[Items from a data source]
--------------------

One subsystem of Path2Models BMID000000142598, a genome-scale metabolic model of Streptococcus pneumoniae SPN034156: 12 reactions and 9 genes.
The model assigns no subsystems; reactions are grouped by the KEGG pathway of their KEGG reaction. Arrows are two-way because the pipeline did not curate directions.

- H(+) + CoA + (3S)-3-hydroxy-3-methylglutaryl-CoA(5-) <-> acetoacetyl-CoA(4-) + H2O + acetyl-CoA(4-) in the intracellular. acetyl-CoA:acetoacetyl-CoA C-acetyltransferase (thioester-hydrolysing, carboxymethyl-forming) (EC 2.3.3.10, 4.1.3.5), encoded by SPN034156_06060. KEGG R01978.
- 2 H(+) + 2 NADH(2-) + (3S)-3-hydroxy-3-methylglutaryl-CoA(5-) <-> CoA + (R)-mevalonate + 2 NAD(+) in the intracellular. (R)-Mevalonate:NAD+ oxidoreductase (CoA-acetylating) (EC 1.1.1.88), encoded by SPN034156_06050. KEGG R02081.
- H(+) + (R)-5-phosphonatomevalonate(3-) + ADP <-> ATP + (R)-mevalonate in the intracellular. ATP:(R)-mevalonate 5-phosphotransferase (EC 2.7.1.36), encoded by SPN034156_14340. KEGG R02245.
- 2 H(+) + (3S)-3-hydroxy-3-methylglutaryl-CoA(5-) + 2 NADPH <-> CoA + (R)-mevalonate + 2 NADP(+) in the intracellular. (R)-Mevalonate:NADP+ oxidoreductase (CoA acylating) (EC 1.1.1.34), encoded by SPN034156_06050. KEGG R02082.
- Dimethylallyl diphosphate <-> Isopentenyl diphosphate in the intracellular. Isopentenyl-diphosphate delta3-delta2-isomerase (EC 5.3.3.2), encoded by SPN034156_14370. KEGG R01123.
- H(+) + CO(2) + ADP + Isopentenyl diphosphate + phosphate <-> ATP + (R)-Mevalonate-5-diphosphate in the intracellular. ATP:(R)-5-diphosphomevalonate carboxy-lyase (adding ATP; isopentenyl-diphosphate-forming) (EC 4.1.1.33), encoded by SPN034156_14350. KEGG R01121.
- (R)-Mevalonate-5-diphosphate + ADP <-> H(+) + ATP + (R)-5-phosphonatomevalonate(3-) in the intracellular. ATP:(R)-5-phosphomevalonate phosphotransferase (EC 2.7.4.2), encoded by SPN034156_14360. KEGG R03245.
- Dimethylallyl diphosphate + Isopentenyl diphosphate <-> Geranyl diphosphate + diphosphate(3-) in the intracellular. GPPSYN-RXN (EC 2.5.1.1, 2.5.1.10, 2.5.1.29), encoded by SPN034156_01680. KEGG R01658.
- Geranyl diphosphate + Isopentenyl diphosphate <-> diphosphate(3-) + Farnesyl diphosphate in the intracellular. Geranyl-diphosphate:isopentenyl-diphosphate geranyltrans-transferase (EC 2.5.1.1, 2.5.1.10, 2.5.1.29), encoded by SPN034156_01680. KEGG R02003.
- Farnesyl diphosphate + 8 Isopentenyl diphosphate <-> 8 diphosphate(3-) + Undecaprenyl diphosphate in the intracellular. (2E,6E)-farnesyl-diphosphate:isopentenyl-diphosphate cistransferase (adding 8 isopentenyl units) (EC 2.5.1.31), encoded by SPN034156_13370. KEGG R06447.
- H(+) + diphosphate(3-) + 4-CDP-2-C-methyl-D-erythritol(2-) <-> H(+) + 2-C-methyl-D-erythritol 4-phosphate(2-) + CTP(3-) in the intracellular. CTP: 2-C-Methyl-D-erythritol 4-phosphate cytidylyltransferase (EC 2.7.7.60), encoded by SPN034156_02240. KEGG R05633.
- Farnesyl diphosphate + Isopentenyl diphosphate <-> diphosphate(3-) + Geranylgeranyl diphosphate in the intracellular. trans,trans-Farnesyl-diphosphate:isopentenyl-diphosphate farnesyltranstransferase (EC 2.5.1.29), encoded by SPN034156_01680. KEGG R02061.

Subsystem: Terpenoid backbone biosynthesis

--------------------

EXERCISE PROMPT → The answer must consist of each line from the data that includes the string "model".

REPLY →
One subsystem of Path2Models BMID000000142598, a genome-scale metabolic model of Streptococcus pneumoniae SPN034156: 12 reactions and 9 genes.
The model assigns no subsystems; reactions are grouped by the KEGG pathway of their KEGG reaction. Arrows are two-way because the pipeline did not curate directions.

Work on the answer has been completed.